YANG Ke
Associate researcher
Graduate Supervisor
Ruijin Hospital, Shanghai Jiao Tong University of Medicine
Research area: Internal medicine
Email: [email protected]
Tel: 021-
Research Interests
The mechanism of FSTL3 induced calcification of aortic valve interstitial cells in calcific aortic valve disease
Calcific aortic valve is one of a variety of risk factors for heart diseases, but the pathogenesis is not clear. Now we found that: the expression of FSTL3 is increased in serum and valve interstitial cells of valve tissues of aortic valve calcification, and positive related with age. Sirt1 regulated the expression of FSTL3 in valve interstitial cells. Moreover, FSTL3 promoted the calcification of valve interstitial cells and bind with Activin A and MSTN. The RNA-sequencing assay showed that FSTL3 regulated some genes (such as SOX9) expression and HIF-1α activation. These results hint that FSTL3 regulated valvular interstitial cells calcification process via multiple signaling pathways, which is an important mechanism of aortic valve calcification progression. Therefore, this study will examine: 1) the expression of FSTL3 is regulated via Sirt1; 2) FSTL3 bind with proteins to regulated calcification; 3) the mechanism of SOX9-RUNX2 axis was regulated via FSTL3; 4); the mechanism of FSTL3 regulated HIF-1α signaling pathway; 5) in vivo, the aortic valve calcification progress of FSTL3 regulatory mechanisms. Through these studies to explain the mechanisms of aortic valve calcification regulated by FSTL3, which provide a scientific basis and experimental basis for therapeutic intervention in vivo aortic valve calcification.
The mechanism by which FSTL1 antagonist Aortic valve calcification via DIP2A/CD14
Calcific aortic valve is one of a variety of risk factors for heart disease, but the pathogenesis is not clear. Now we found that: the expression of FSTL1 is decreased in serum and valve interstitial cells of valve tissues of aortic valve calcification, and negative related with age. Sirt1 and Sirt4 regulated the expression of FSTL1 in valve interstitial cells. Moreover, FSTL1 inhibited the calcification of valve interstitial cells and bind with DIP2A and CD14 as its receptor. The gene chip array showed that FSTL1 regulated SOX9 and RUNX2. These results hint that FSTL1 regulated valvular interstitial cells calcification process via multiple signaling pathways, which is an important mechanism of aortic valve calcification progression. Therefore, this study will examine: 1) calcification process regulated Sirt1/4 expression; 2) the expression of FSTL1 is regulated via Sirt1/4; 3) receptors of FSTL1 effect on aortic valve calcification; 4) the mechanism of SOX9-RUNX2 axis was regulated via FSTL1; 5) in vivo, the aortic valve calcification progress of FSTL1 regulatory mechanisms. Through these studies to explain the mechanisms of aortic valve calcification regulated by FSTL1, which provide a scientific basis and experimental basis for therapeutic intervention in vivo aortic valve calcification.

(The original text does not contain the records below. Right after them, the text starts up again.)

One subsystem of MALME_3M (SysBioChalmers/EnzymeConstrained_humanModels), a genome-scale metabolic model of Homo sapiens: 43 reactions and 29 genes.

reaction | equation | compartment | EC | gene rule | PMID
HMR_7200 | [protein]-L-serine + UDP-xylose -> H+ + UDP + Xyl-L-Ser-[protein] | endoplasmic reticulum | 2.4.2.26 | XYLT2 or XYLT1 | -
HMR_7202 | UDP-galactose + Xyl-L-Ser-[protein] -> Gal-Xyl-L-Ser-[protein] + H+ + UDP | Golgi apparatus | 2.4.1.133 | B4GALT7 | -
HMR_7203 | Gal-Xyl-L-Ser-[protein] + UDP-galactose -> Gal2-Xyl-L-Ser-[protein] + H+ + UDP | Golgi apparatus | 2.4.1.134 | B3GALT6 | -
HMR_7205 | Gal2-Xyl-L-Ser-[protein] + UDP-glucuronate -> 3-beta-D-glucuronosyl-3-beta-D-galactosyl-4-beta-D-galactosyl-O-beta-D-xylosylprotein + H+ + UDP | Golgi apparatus | 2.4.1.135 | B3GAT1 or B3GAT3 | -
HMR_7206 | 3-beta-D-glucuronosyl-3-beta-D-galactosyl-4-beta-D-galactosyl-O-beta-D-xylosylprotein + UDP-N-acetyl-D-galactosamine -> chondroitin sulfate precursor (GalNAc-GlcA-(Gal)2-Xyl-L-Ser (protein)) + H+ + UDP | Golgi apparatus | 2.4.1.174 | CSGALNACT1 or CSGALNACT2 | -
HMR_7491 | chondroitin sulfate precursor (GalNAc-GlcA-(Gal)2-Xyl-L-Ser (protein)) + 2 PAPS -> chondroitin sulfate A (GalNAc4S-GlcA), B (IdoA2S-GalNAc4S), and E (GalNAc4,6diS-GlcA), precursor 1 + 2 H+ + 2 PAP | Golgi apparatus | 2.8.2.5, 2.8.2.35 | CHST12 or CHST14 or CHST11 | -
HMR_7495 | chondroitin sulfate A (GalNAc4S-GlcA), B (IdoA2S-GalNAc4S), and E (GalNAc4,6diS-GlcA), precursor 1 + UDP-glucuronate -> chondroitin sulfate A (GalNAc4S-GlcA) and B (IdoA2S-GalNAc4S), precursor 2 + H+ + UDP | Golgi apparatus | 2.4.1.175, 2.4.1.226 | CHPF2 or CHPF or CHSY1 | -
HMR_7496 | chondroitin sulfate A (GalNAc4S-GlcA) and B (IdoA2S-GalNAc4S), precursor 2 + UDP-N-acetylglucosamine -> chondroitin sulfate A (GalNAc4S-GlcA) and B (IdoA2S-GalNAc4S), precursor 3 + H+ + UDP | Golgi apparatus | 2.4.1.226 | CHPF or CHSY1 or CSGALNACT1 or CSGALNACT2 | -
HMR_7497 | chondroitin sulfate A (GalNAc4S-GlcA) and B (IdoA2S-GalNAc4S), precursor 3 -> chondroitin sulfate B (IdoA2S-GalNAc4S), precursor 4 | Golgi apparatus | - | - | -
HMR_7509 | chondroitin sulfate B (IdoA2S-GalNAc4S), precursor 4 + PAPS -> chondroitin sulfate B (IdoA2S-GalNAc4s), precursor 5 + H+ + PAP | Golgi apparatus | 2.8.2.5, 2.8.2.35 | CHST12 or CHST14 or CHST11 | -
HMR_7510 | chondroitin sulfate B (IdoA2S-GalNAc4s), precursor 5 + PAPS -> chondroitin sulfate B - dermatan sulfate (IdoA2S-GalNAc4S) proteoglycan + H+ + PAP | Golgi apparatus | 5.1.3.19, 2.8.2.- | UST | -
HMR_7498 | chondroitin sulfate A (GalNAc4S-GlcA) and B (IdoA2S-GalNAc4S), precursor 3 + PAPS -> chondroitin sulfate A (GalNAc4S-GlcA) proteoglycan + H+ + PAP | Golgi apparatus | - | CHST12 or CHST14 or CHST11 | -
HMR_7519 | chondroitin sulfate precursor (GalNAc-GlcA-(Gal)2-Xyl-L-Ser (protein)) + 2 PAPS -> chondroitin sulfate C (GalNAc6S-GlcA) and D (GlcNAc6S-GlcA2S), precursor 1 + 2 H+ + 2 PAP | Golgi apparatus | 2.8.2.17, 2.8.2.33 | CHST3 or CHST15 | -
HMR_7490 | chondroitin sulfate C (GalNAc6S-GlcA) and D (GlcNAc6S-GlcA2S), precursor 1 + 2 PAPS -> chondroitin sulfate E (GalNAc4,6diS-GlcA), precursor 2 + 2 H+ + 2 PAP | Golgi apparatus | - | - | -
HMR_7493 | chondroitin sulfate E (GalNAc4,6diS-GlcA), precursor 2 + UDP-glucuronate -> chondroitin sulfate E (GalNAc4,6diS-GlcA), precursor 3 + H+ + UDP | Golgi apparatus | 2.4.1.175, 2.4.1.226 | CHPF2 or CHPF or CHSY1 | -
HMR_7494 | chondroitin sulfate E (GalNAc4,6diS-GlcA), precursor 3 + UDP-N-acetylglucosamine -> chondroitin sulfate E (GalNAc4,6diS-GlcA), precursor 4 + H+ + UDP | Golgi apparatus | 2.4.1.226 | CHPF or CHSY1 or CSGALNACT1 or CSGALNACT2 | -
HMR_7551 | chondroitin sulfate E (GalNAc4,6diS-GlcA), precursor 4 + PAPS -> chondroitin sulfate E (GalNAc4,6diS-GlcA), precursor 5a + H+ + PAP | Golgi apparatus | - | CHST12 or CHST14 or CHST11 | -
HMR_7552 | chondroitin sulfate E (GalNAc4,6diS-GlcA), precursor 4 + PAPS -> chondroitin sulfate E (GalNAc4,6diS-GlcA), precursor 5b + H+ + PAP | Golgi apparatus | 2.8.2.17, 2.8.2.33 | CHST3 or CHST15 | -
HMR_7520 | chondroitin sulfate C (GalNAc6S-GlcA) and D (GlcNAc6S-GlcA2S), precursor 1 + UDP-glucuronate -> chondroitin sulfate C (GalNAc6S-GlcA), precursor 2 + H+ + UDP | Golgi apparatus | 2.4.1.175, 2.4.1.226 | CHPF2 or CHPF or CHSY1 | -
HMR_7521 | chondroitin sulfate C (GalNAc6S-GlcA), precursor 2 + UDP-N-acetylglucosamine -> chondroitin sulfate C (GalNAc6S-GlcA), precursor 3 + H+ + UDP | Golgi apparatus | 2.4.1.226 | CHPF or CHSY1 or CSGALNACT1 or CSGALNACT2 | -
HMR_7522 | chondroitin sulfate C (GalNAc6S-GlcA), precursor 3 + PAPS -> chondroitin sulfate C (GalNAc6S-GlcA) proteoglycan + H+ + PAP | Golgi apparatus | 2.8.2.17, 2.8.2.33 | CHST3 or CHST15 | -
HMR_7534 | chondroitin sulfate C (GalNAc6S-GlcA) and D (GlcNAc6S-GlcA2S), precursor 1 + PAPS -> chondroitin sulfate D (GlcNAc6S-GlcA2S) precursor 2 + H+ + PAP | Golgi apparatus | 2.8.2.- | UST | -
HMR_7535 | chondroitin sulfate D (GlcNAc6S-GlcA2S) precursor 2 + UDP-glucuronate -> chondroitin sulfate D (GlcNAc6S-GlcA2S), precursor 3 + H+ + UDP | Golgi apparatus | 2.4.1.175, 2.4.1.226 | CHPF2 or CHPF or CHSY1 | -
HMR_7536 | chondroitin sulfate D (GlcNAc6S-GlcA2S), precursor 3 + UDP-N-acetylglucosamine -> chondroitin sulfate D (GlcNAc6S-GlcA2S), precursor 4 + H+ + UDP | Golgi apparatus | 2.4.1.226 | CHPF or CHSY1 or CSGALNACT1 or CSGALNACT2 | -
HMR_7537 | chondroitin sulfate D (GlcNAc6S-GlcA2S), precursor 4 + PAPS -> chondroitin sulfate D (GlcNAc6S-GlcA2S), precursor 5 + H+ + PAP | Golgi apparatus | 2.8.2.17, 2.8.2.33 | CHST3 or CHST15 | -
HMR_7538 | chondroitin sulfate D (GlcNAc6S-GlcA2S), precursor 5 + PAPS -> chondroitin sulfate D (GlcNAc6S-GlcA2S) proteoglycan + H+ + PAP | Golgi apparatus | 2.8.2.- | UST | -
HMR_7207 | 3-beta-D-glucuronosyl-3-beta-D-galactosyl-4-beta-D-galactosyl-O-beta-D-xylosylprotein + UDP-N-acetylglucosamine -> H+ + heparan sulfate, precursor 1 + UDP | Golgi apparatus | 2.4.1.223 | EXTL3 or EXTL2 | -
HMR_7208 | heparan sulfate, precursor 1 + UDP-glucuronate -> H+ + heparan sulfate, precursor 2 + UDP | Golgi apparatus | 2.4.1.224, 2.4.1.225 | EXT2 and EXT1 | -
HMR_7209 | heparan sulfate, precursor 2 + UDP-N-acetylglucosamine -> H+ + heparan sulfate, precursor 3 + UDP | Golgi apparatus | 2.4.1.223, 2.4.1.224, 2.4.1.225 | (EXT2 and EXT1) or EXTL3 or EXTL1 | -
HMR_7210 | heparan sulfate, precursor 3 + UDP-glucuronate -> H+ + heparan sulfate, precursor 4 + UDP | Golgi apparatus | 2.4.1.224, 2.4.1.225 | EXT2 and EXT1 | -
HMR_7211 | heparan sulfate, precursor 4 + UDP-N-acetylglucosamine -> H+ + heparan sulfate, precursor 5 + UDP | Golgi apparatus | 2.4.1.223, 2.4.1.224, 2.4.1.225 | (EXT2 and EXT1) or EXTL3 or EXTL1 | -
HMR_7212 | heparan sulfate, precursor 5 + UDP-glucuronate -> H+ + heparan sulfate, precursor 6 + UDP | Golgi apparatus | 2.4.1.224, 2.4.1.225 | EXT2 and EXT1 | -
HMR_7213 | heparan sulfate, precursor 6 + UDP-N-acetylglucosamine -> H+ + heparan sulfate, precursor 7 + UDP | Golgi apparatus | 2.4.1.223, 2.4.1.224, 2.4.1.225 | (EXT2 and EXT1) or EXTL3 or EXTL1 | -
HMR_7214 | heparan sulfate, precursor 7 + UDP-glucuronate -> H+ + heparan sulfate, precursor 8 + UDP | Golgi apparatus | 2.4.1.224, 2.4.1.225 | EXT2 and EXT1 | -
HMR_7215 | heparan sulfate, precursor 8 + UDP-N-acetylglucosamine -> H+ + heparan sulfate, precursor 9 + UDP | Golgi apparatus | 2.4.1.223, 2.4.1.224, 2.4.1.225 | (EXT2 and EXT1) or EXTL3 or EXTL1 | -
HMR_7216 | 4 H2O + heparan sulfate, precursor 9 + 4 PAPS -> 4 acetate + 4 H+ + heparan sulfate, precursor 10 + 4 PAP | Golgi apparatus | 2.8.2.8 | NDST1 or NDST2 | -
HMR_7217 | heparan sulfate, precursor 10 -> heparan sulfate, precursor 11 | Golgi apparatus | 5.1.3.17 | GLCE | -
HMR_7218 | heparan sulfate, precursor 11 + 2 PAPS -> 2 H+ + heparan sulfate, precursor 12 + 2 PAP | Golgi apparatus | 2.8.2.- | HS2ST1 | -
HMR_7219 | heparan sulfate, precursor 12 + 3 PAPS -> 3 H+ + heparan sulfate, precursor 13 + 3 PAP | Golgi apparatus | 2.8.2.- | HS6ST1 | -
HMR_7220 | heparan sulfate, precursor 13 + PAPS -> H+ + heparan sulfate, precursor 14 + PAP | Golgi apparatus | 2.8.2.23 | HS3ST1 | -
HMR_7221 | heparan sulfate, precursor 14 + PAPS -> H+ + heparan sulfate, precursor 15 + PAP | Golgi apparatus | 2.8.2.23, 2.8.2.29 | HS3ST2 | -
HMR_7222 | heparan sulfate, precursor 15 + PAPS -> H+ + heparan sulfate proteoglycan + PAP | Golgi apparatus | 2.8.2.23, 2.8.2.30 | HS3ST1 | -
HMR_10022 | heparan sulfate proteoglycan -> 3-beta-D-glucuronosyl-3-beta-D-galactosyl-4-beta-D-galactosyl-O-beta-D-xylosylprotein + heparan sulfate | Golgi apparatus | - | - | -

Subsystem: Chondroitin / heparan sulfate biosynthesis
One subsystem of Clostridium_innocuum_HFG2 (aitorres2/Analysis-of-Metabolic-Interactions-in-a-Synthetic-Consortium-Including-Butyrogenic-Gut-Microbes), a genome-scale metabolic model of [Clostridium] innocuum: 38 reactions and 3 genes.

1. Succinyl-CoA:acetyl-CoA C-acyltransferase, EC 2.3.1.9, 2.3.1.16
   CoA + 3-Oxoadipyl-CoA -> Acetyl-CoA + Succinyl-CoA  (cytosol)
   Genes: contig_5_40512_41693 or contig_5_39095_40291
   KEGG R00829; MetaNetX MNXR94967

2. acetyl-CoA:propanoyl-CoA 2-C-acetyltransferase, EC 2.3.1.9, 2.3.1.16
   Acetyl-CoA + Propionyl-CoA <-> CoA + 2-Methylacetoacetyl-CoA  (cytosol)
   Genes: contig_5_40512_41693 or contig_5_39095_40291
   KEGG R00927; MetaNetX MNXR95195

3. butanoyl-CoA:acetyl-CoA C-butanoyltransferase, EC 2.3.1.9, 2.3.1.16
   Acetyl-CoA + Butyryl-CoA <-> CoA + 3-Oxohexanoyl-CoA  (cytosol)
   Genes: contig_5_40512_41693 or contig_5_39095_40291
   KEGG R01177; MetaNetX MNXR95196

4. (S)-Hydroxyhexanoyl-CoA:NAD+ oxidoreductase, EC 1.1.1.35
   NAD + (S)-Hydroxyhexanoyl-CoA <-> H+ + NADH + 3-Oxohexanoyl-CoA  (cytosol)
   Genes: contig_5_35675_34839
   KEGG R04748; MetaNetX MNXR100543

5. Octanoyl-CoA:acetyl-CoA C-acyltransferase, EC 2.3.1.9, 2.3.1.16
   Acetyl-CoA + Octanoyl-CoA <-> CoA + 3-Oxodecanoyl-CoA  (cytosol)
   Genes: contig_5_40512_41693 or contig_5_39095_40291
   KEGG R03778; MetaNetX MNXR95198

6. (S)-Hydroxydecanoyl-CoA:NAD+ oxidoreductase, EC 1.1.1.35
   NAD + (S)-Hydroxydecanoyl-CoA <-> H+ + NADH + 3-Oxodecanoyl-CoA  (cytosol)
   Genes: contig_5_35675_34839
   KEGG R04743; MetaNetX MNXR100545

7. myristoyl-CoA:acetylCoA C-myristoyltransferase, EC 2.3.1.9, 2.3.1.16
   Acetyl-CoA + Myristoyl-CoA <-> CoA + 3-Oxopalmitoyl-CoA  (cytosol)
   Genes: contig_5_40512_41693 or contig_5_39095_40291
   KEGG R03991; MetaNetX MNXR95203

8. (S)-3-Hydroxyhexadecanoyl-CoA:NAD+ oxidoreductase, EC 1.1.1.35
   NAD + (S)-3-Hydroxyhexadecanoyl-CoA <-> H+ + NADH + 3-Oxopalmitoyl-CoA  (cytosol)
   Genes: contig_5_35675_34839
   KEGG R04737; MetaNetX MNXR100548

9. Decanoyl-CoA:acetyl-CoA C-acyltransferase, EC 2.3.1.9, 2.3.1.16
   Acetyl-CoA + Decanoyl-CoA <-> CoA + 3-Oxododecanoyl-CoA  (cytosol)
   Genes: contig_5_40512_41693 or contig_5_39095_40291
   KEGG R04742; MetaNetX MNXR95200

10. (S)-3-Hydroxydodecanoyl-CoA:NAD+ oxidoreductase, EC 1.1.1.35
   NAD + (S)-3-Hydroxydodecanoyl-CoA <-> H+ + NADH + 3-Oxododecanoyl-CoA  (cytosol)
   Genes: contig_5_35675_34839
   KEGG R04741; MetaNetX MNXR100546

11. Hexanoyl-CoA:acetyl-CoA C-acyltransferase, EC 2.3.1.9, 2.3.1.16
   Acetyl-CoA + Hexanoyl-CoA <-> CoA + 3-Oxooctanoyl-CoA  (cytosol)
   Genes: contig_5_40512_41693 or contig_5_39095_40291
   KEGG R04747; MetaNetX MNXR109092

12. (S)-Hydroxyoctanoyl-CoA:NAD+ oxidoreductase, EC 1.1.1.35
   NAD + (S)-Hydroxyoctanoyl-CoA <-> H+ + NADH + 3-Oxooctanoyl-CoA  (cytosol)
   Genes: contig_5_35675_34839
   KEGG R04745; MetaNetX MNXR100544

13. rxn03796, EC 2.3.1.9, 2.3.1.16
   CoA + Benzoyl acetyl-CoA <-> H+ + Acetyl-CoA + Benzoyl-CoA  (cytosol)
   Genes: contig_5_40512_41693 or contig_5_39095_40291
   KEGG R05506; MetaNetX MNXR109642

14. Acyl-CoA:acetyl-CoA C-acyltransferase, EC 2.3.1.9, 2.3.1.16
   Acetyl-CoA + Acyl-CoA <-> CoA + 3-Oxoacyl-CoA  (cytosol)
   Genes: contig_5_40512_41693 or contig_5_39095_40291
   KEGG R00391; MetaNetX MNXR100928

15. (3S)-3-Hydroxyacyl-CoA:NAD+ oxidoreductase, EC 1.1.1.35
   NAD + (S)-3-Hydroxyacyl-CoA <-> H+ + NADH + 3-Oxoacyl-CoA  (cytosol)
   Genes: contig_5_35675_34839
   KEGG R01778; MetaNetX MNXR100551

16. Lauroyl-CoA:acetyl-CoA C-acyltransferase, EC 2.3.1.9, 2.3.1.16
   Acetyl-CoA + Lauroyl-CoA <-> CoA + 3-Oxotetradecanoyl-CoA  (cytosol)
   Genes: contig_5_40512_41693 or contig_5_39095_40291
   KEGG R03858; MetaNetX MNXR95201

17. (S)-3-Hydroxytetradecanoyl-CoA:NAD+ oxidoreductase, EC 1.1.1.35
   H+ + NADH + 3-Oxotetradecanoyl-CoA -> NAD + (S)-3-Hydroxytetradecanoyl-CoA  (cytosol)
   Genes: contig_5_35675_34839
   KEGG R04739; MetaNetX MNXR100547

18. rxn07681, EC 2.3.1.9, 2.3.1.16
   Acetyl-CoA + OPC6-CoA <-> CoA + 3-Oxo-OPC8-CoA  (cytosol)
   Genes: contig_5_40512_41693 or contig_5_39095_40291
   KEGG R07891; MetaNetX MNXR111474

19. rxn07680, EC 1.1.1.35
   NAD + 3-Hydroxy-OPC8-CoA <-> H+ + NADH + 3-Oxo-OPC8-CoA  (cytosol)
   Genes: contig_5_35675_34839
   KEGG R07890; MetaNetX MNXR111473

20. rxn07685, EC 2.3.1.9, 2.3.1.16
   Acetyl-CoA + OPC4-CoA <-> CoA + 3-Oxo-OPC6-CoA  (cytosol)
   Genes: contig_5_40512_41693 or contig_5_39095_40291
   KEGG R07895; MetaNetX MNXR111478

21. rxn07684, EC 1.1.1.35
   NAD + 3-Hydroxy-OPC6-CoA <-> H+ + NADH + 3-Oxo-OPC6-CoA  (cytosol)
   Genes: contig_5_35675_34839
   KEGG R07894; MetaNetX MNXR111477

22. rxn07689, EC 2.3.1.9, 2.3.1.16
   Acetyl-CoA + (+)-7-Isojasmonic acid CoA <-> CoA + 3-Oxo-OPC4-CoA  (cytosol)
   Genes: contig_5_40512_41693 or contig_5_39095_40291
   KEGG R07899; MetaNetX MNXR111482

23. rxn07688, EC 1.1.1.35
   NAD + 3-Hydroxy-OPC4-CoA <-> H+ + NADH + 3-Oxo-OPC4-CoA  (cytosol)
   Genes: contig_5_35675_34839
   KEGG R07898; MetaNetX MNXR111481

24. rxn07727, EC 2.3.1.9, 2.3.1.16
   Acetyl-CoA + (4Z,7Z,10Z,13Z,16Z,19Z)-Docosahexaenoyl-CoA <-> CoA + (6Z,9Z,12Z,15Z,18Z,21Z)-3-Oxotetracosahexa-6,9,12,15,18,21-enoyl-CoA  (cytosol)
   Genes: contig_5_40512_41693 or contig_5_39095_40291
   KEGG R07937; MetaNetX MNXR111520

25. rxn07743, EC 2.3.1.9, 2.3.1.16
   Acetyl-CoA + (4Z,7Z,10Z,13Z,16Z)-Docosapentaenoyl-CoA <-> CoA + (6Z,9Z,12Z,15Z,18Z)-3-Oxotetracosapenta-6,9,12,15,18-enoyl-CoA  (cytosol)
   Genes: contig_5_40512_41693 or contig_5_39095_40291
   KEGG R07953; MetaNetX MNXR111536

26. 7-methyl-3-oxo-6-octenoyl-CoA:acetyl-CoA C-acyltransferase, EC 2.3.1.9, 2.3.1.16
   CoA + 7-Methyl-3-oxo-6-octenoyl-CoA <-> Acetyl-CoA + 5-Methylhex-4-enoyl-CoA  (cytosol)
   Genes: contig_5_40512_41693 or contig_5_39095_40291
   KEGG R08091; MetaNetX MNXR111670

27. 3-methylcrotonyl-CoA:acetyl-CoA C-acyltransferase, EC 2.3.1.9, 2.3.1.16
   CoA + 5-Methyl-3-oxo-4-hexenoyl-CoA <-> H+ + Acetyl-CoA + Dimethylacryloyl-CoA  (cytosol)
   Genes: contig_5_40512_41693 or contig_5_39095_40291
   KEGG R08095; MetaNetX MNXR111674

28. (S)-3-Hydroxybutanoyl-CoA:NAD+ oxidoreductase, EC 1.1.1.35
   NAD + (S)-3-Hydroxybutyryl-CoA <-> H+ + NADH + Acetoacetyl-CoA  (cytosol)
   Genes: contig_5_35675_34839
   KEGG R01975; MetaNetX MNXR100541

29. 3alpha,7alpha,24-trihydroxy-5beta-cholestanoyl-CoA:NAD+ oxidoreductase, EC 1.1.1.35
   NAD + 3alpha,7alpha,24-Trihydroxy-5beta-cholestanoyl-CoA <-> H+ + NADH + 3alpha,7alpha-Dihydroxy-5beta-24-oxocholestanoyl-CoA  (cytosol)
   Genes: contig_5_35675_34839
   KEGG R04810; MetaNetX MNXR109134

30. acetyl-CoA C-acyltransferase, putative / 3-ketoacyl-CoA thiolase, putative, EC 2.3.1.9, 2.3.1.16
   CoA + 3alpha,7alpha-Dihydroxy-5beta-24-oxocholestanoyl-CoA -> Propionyl-CoA + Chenodeoxyglycocholoyl-CoA  (cytosol)
   Genes: contig_5_40512_41693 or contig_5_39095_40291

31. 3alpha,7alpha,12alpha,24-tetrahydroxy-5beta-cholestanoyl-CoA:NAD+ oxidoreductase, EC 1.1.1.35
   NAD + 3alpha,7alpha,12alpha,24-Tetrahydroxy-5beta-cholestanoyl-CoA <-> H+ + NADH + 3alpha,7alpha,12alpha-Trihydroxy-5beta-24-oxocholestanoyl-CoA  (cytosol)
   Genes: contig_5_35675_34839
   KEGG R04812; MetaNetX MNXR109136

32. 3alpha,7alpha,12alpha,24-tetrahydroxy-5beta-cholestanoyl-CoA:NAD+ oxidoreductase, EC 1.1.1.35
   NAD + (24R,25R)-3alpha,7alpha,12alpha,24-Tetrahydroxy-5beta-cholestan-26- oyl-CoA <-> H+ + NADH + 3alpha,7alpha,12alpha-Trihydroxy-5beta-24-oxocholestanoyl-CoA  (cytosol)
   Genes: contig_5_35675_34839

33. (3S)-3-Hydroxyacyl-CoA:NAD+ oxidoreductase, EC 1.1.1.35
   NAD + (Hydroxymethylphenyl)succinyl-CoA <-> H+ + NADH + Benzoylsuccinyl-CoA  (cytosol)
   Genes: contig_5_35675_34839
   KEGG R05575; MetaNetX MNXR109693

34. (S)-3-hydroxyacyl-CoA:NAD+ oxidoreductase, EC 1.1.1.35
   H+ + NADH + 3-Oxoadipyl-CoA -> NAD + (3S)-3-Hydroxyadipyl-CoA  (cytosol)
   Genes: contig_5_35675_34839
   KEGG R06941; MetaNetX MNXR100555

35. 3-hydroxy-5-methylhex-4-enoyl-CoA:NAD+ oxidoreductase, EC 1.1.1.35
   NAD + 3-Hydroxy-5-methylhex-4-enoyl-CoA <-> H+ + NADH + 5-Methyl-3-oxo-4-hexenoyl-CoA  (cytosol)
   Genes: contig_5_35675_34839
   KEGG R08094; MetaNetX MNXR111673

36. 3-hydroxyacyl-CoA dehydrogenase (3-oxooctadecanoyl-CoA), EC 1.1.1.35
   NAD + (S)-3-Hydroxyoctadecanoyl-CoA -> H+ + NADH + 3-Oxostearoyl-CoA  (cytosol)
   Genes: contig_5_35675_34839

37. 3-ketoacyl-CoA thiolase, EC 2.3.1.9, 2.3.1.16
   CoA + 3-Oxostearoyl-CoA -> H+ + Acetyl-CoA + Palmitoyl-CoA  (cytosol)
   Genes: contig_5_40512_41693 or contig_5_39095_40291

38. 3-Hydroxy-2-methylpropanoate:NAD+ oxidoreductase, EC 1.1.1.35
   NAD + (2R)-3-hydroxy-2-methylpropanoate <-> H+ + NADH + (2S)-2-methyl-3-oxopropanoate  (cytosol)
   Genes: contig_5_35675_34839

Subsystem: cholesterol degradation to androstenedione II (cholesterol dehydrogenase)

FSTL1 regulate the complex of TLR4-CD14-CD209 in macrophages to promote diabetic with atherosclerosis
The pathological of diabetic with atherosclerosis is more serious,,but the mechanisms is not clear. In the present study, we found that the level of FSTL1 is increased in diabetic with atherosclerosis,and it expressed in the macrophages of diabetic animal plaque. AGEs are positive related to FSTL1 and regulated it expression. FSTL1 promoted lipid accumulation, inflammatory and proliferation. Moreover, FSTL1 bind with TLR4, CD14 and CD209 and increase them forming complex. All of these result hints that FSTL1 regulated the function of macrophages in diabetic with atherosclerosis via TLR4-CD14-CD209 complex. This study is aimed at achieving mechanistic understanding of: 1. RAGE regulate the expression of FATL1. 2. The site of FSTL1 binding with TLR4, CD14 and CD209. 3. FSTL1 regulates the complex of TLR4-CD14-CD209. 4. The complex regulate lipid accumulation and inflammatory in macrophages. 5. The affection of FSTL1 promote the diabetic with atherosclerosis in vivo. This study will demonstrate the exact roles of FSTL1 and macrophages in the pathogenesis of diabetic with atherosclerosis, and aid the design of strategies for clinical treatment of diabetic with atherosclerosis.